Synovial tissue fibrosis is common in advanced OA with features including the presence of stress fiber-positive myofibroblasts and deposition of cross-linked collagen type-I. Proteoglycan-4 (PRG4) is a mucinous glycoprotein secreted by synovial fibroblasts and is a major component of synovial fluid. PRG4 is a ligand of the CD44 receptor. Our objective was to examine the role of PRG4-CD44 interaction in regulating synovial tissue fibrosis in vitro and in vivo.
OA synoviocytes were treated with TGF-β ± PRG4 for 24 h and α-SMA content was determined using immunofluorescence. Rhodamine-labeled rhPRG4 was incubated with OA synoviocytes ± anti-CD44 or isotype control antibodies and cellular uptake of rhPRG4 was determined following a 30-min incubation and α-SMA expression following a 24-h incubation. HEK-TGF-β cells were treated with TGF-β ± rhPRG4 and Smad3 phosphorylation was determined using immunofluorescence and TGF-β/Smad pathway activation was determined colorimetrically. We probed for stress fibers and focal adhesions (FAs) in TGF-β-treated murine fibroblasts and fibroblast migration was quantified ± rhPRG4. Synovial expression of fibrotic markers: α-SMA, collagen type-I, and PLOD2 in Prg4 gene-trap ( Prg4 GT ) and recombined Prg4 GTR animals were studied at 2 and 9 months of age. Synovial expression of α-SMA and PLOD2 was determined in 2-month-old Prg4 GT/GT & Cd44 −/− and Prg4 GTR/GTR & Cd44 −/− animals.

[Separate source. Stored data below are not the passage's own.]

Methanopyrus kandleri AV19: curated Gene Ontology annotations
Source: UniProt-GOA
Evidence codes: EXP inferred from experiment; IDA direct assay; IPI physical interaction; ISS sequence or structural similarity; TAS traceable author statement

cytoplasm (cellular component, GO:0005737)
- rgyA (Reverse gyrase subunit A): located in, ISS
- rgyB (Reverse gyrase subunit B): located in, ISS
- mcrA (Methyl-coenzyme M reductase I subunit alpha): located in, ISS
- ogt (Methylated-DNA--protein-cysteine methyltransferase): located in, ISS

proteasome core complex, alpha-subunit complex (cellular component, GO:0019773)
- psmA (Proteasome subunit alpha): part of, ISS

ATP hydrolysis activity (molecular function, GO:0016887)
- rgyB: enables, EXP PMID:9153263; enables, EXP PMID:8157633

L-malate dehydrogenase (NAD+) activity (molecular function, GO:0030060)
- mdh (Malate dehydrogenase): enables, ISS

L-malate dehydrogenase (NADP+) activity (molecular function, GO:0046554)
- mdh: enables, ISS

N5,N10-methenyltetrahydromethanopterin hydrogenase activity (molecular function, GO:0047068)
- hmd (5,10-methenyltetrahydromethanopterin hydrogenase): enables, IDA PMID:1772345

O-phosphoseryl-tRNA(Sec) selenium transferase activity (molecular function, GO:0098621)
- spcS (O-phosphoseryl-tRNA(Sec) selenium transferase): enables, ISS

RNA ligase (GTP) activity (molecular function, GO:0170057)
- rtcB (tRNA-splicing ligase RtcB): enables, ISS

RNA ligase activity (molecular function, GO:0008452)
- rtcB: enables, TAS PMID:21209330

carbamoyl-phosphate synthase (ammonia) activity (molecular function, GO:0004087)
- carB1 (Carbamoyl phosphate synthase large chain, N-terminal section): enables, ISS
- carB2 (Carbamoyl phosphate synthase large chain, C-terminal section): enables, ISS

carbamoyl-phosphate synthase (glutamine-hydrolyzing) activity (molecular function, GO:0004088)
- carB1: enables, ISS
- carB2: enables, ISS

coenzyme F420-dependent N5,N10-methenyltetrahydromethanopterin reductase activity (molecular function, GO:0018537)
- mer (5,10-methylenetetrahydromethanopterin reductase): enables, EXP PMID:1953299; enables, IDA PMID:8522533

coenzyme-B sulfoethylthiotransferase activity (molecular function, GO:0050524)
- mcrA: enables, ISS

formylmethanofuran-tetrahydromethanopterin N-formyltransferase activity (molecular function, GO:0030270)
- ftr (Formylmethanofuran--tetrahydromethanopterin formyltransferase): enables, EXP PMID:11054114; enables, EXP PMID:7601152; enables, IDA PMID:1483480

glycine-tRNA ligase activity (molecular function, GO:0004820)
- glyS (Glycine--tRNA ligase): enables, ISS

homocitrate synthase activity (molecular function, GO:0004410)
- aksA (Homocitrate synthase AksA): enables, ISS

hydrolase activity, acting on carbon-nitrogen (but not peptide) bonds, in cyclic amidines (molecular function, GO:0016814)
- MK0935 (tRNA(cytosine(8)) deaminase): enables, IDA PMID:19407206

identical protein binding (molecular function, GO:0042802)
- MK0935: enables, IPI with UniProtKB:Q8TWU6 PMID:19407206
- tip49 (DNA helicase): enables, IPI with UniProtKB:Q8TZC3 PMID:24613487

methylated-DNA-[protein]-cysteine S-methyltransferase activity (molecular function, GO:0003908)
- ogt: enables, ISS

ornithine cyclodeaminase activity (molecular function, GO:0008473)
- MK0866 (Ornithine cyclodeaminase): enables, ISS

protein dimerization activity (molecular function, GO:0046983)
- glyS: enables, ISS

protein homodimerization activity (molecular function, GO:0042803)
- MK0935: enables, IDA PMID:19407206

quinolinate synthetase A activity (molecular function, GO:0008987)
- nadA (Quinolinate synthase): enables, ISS

reverse gyrase activity (molecular function, GO:0160097)
- rgyA: enables, IDA PMID:9153263; enables, IDA PMID:8157633
- rgyB: enables, IDA PMID:8157633; enables, IDA PMID:9153263

ribonucleoside triphosphate phosphatase activity (molecular function, GO:0017111)
- MK1503 (Probable inosine/xanthosine triphosphatase): enables, ISS

tRNA binding (molecular function, GO:0000049)
- MK0935: enables, IDA PMID:19407206

zinc ion binding (molecular function, GO:0008270)
- MK0935: enables, IDA PMID:19407206
- amzA (Archaemetzincin): enables, IDA PMID:20597090

DNA topological change (biological process, GO:0006265)
- rgyA: involved in, IDA PMID:9153263; involved in, IDA PMID:8157633
- rgyB: involved in, IDA PMID:8157633; involved in, IDA PMID:9153263

cytidine to uridine editing (biological process, GO:0016554)
- MK0935: involved in, IDA PMID:19407206

tRNA modification (biological process, GO:0006400)
- MK0935: involved in, IDA PMID:19407206

tRNA splicing, via endonucleolytic cleavage and ligation (biological process, GO:0006388)
- rtcB: involved in, TAS PMID:21209330
# positive regulation of immunoglobulin production

Organism: Homo sapiens
Source: miEAA, miRPathDB GO Biological process mature

microRNAs (3):
- hsa-miR-145-5p
- hsa-miR-223-3p
- hsa-miR-503-3p
AOAH (Homo sapiens): relations recorded in curated interaction databases

AOAH interacts with DLG2 (IntAct/BioGRID) [PMID 32296183]; IGHG1 (IntAct) [PMID 15174051].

PRG4 reduced α-SMA content in OA synoviocytes ( p < 0. 001). rhPRG4 was internalized by OA synoviocytes via CD44 and CD44 neutralization attenuated rhPRG4’s antifibrotic effect ( p < 0. 05). rhPRG4 reduced pSmad3 signal in HEK-TGF-β cells ( p < 0. 001) and TGF-β/Smad pathway activation ( p < 0. 001). rhPRG4 reduced the number of stress fiber-positive myofibroblasts, FAs mean size, and cell migration in TGF-β-treated NIH3T3 fibroblasts ( p < 0. 05). rhPRG4 inhibited fibroblast migration in a macrophage and fibroblast co-culture model without altering active or total TGF-β levels. Synovial tissues of 9-month-old Prg4 GT/GT animals had higher α-SMA, collagen type-I, and PLOD2 ( p < 0. 001) content and Prg4 re-expression reduced these markers ( p < 0. 01). Prg4 re-expression also reduced α-SMA and PLOD2 staining in CD44-deficient mice.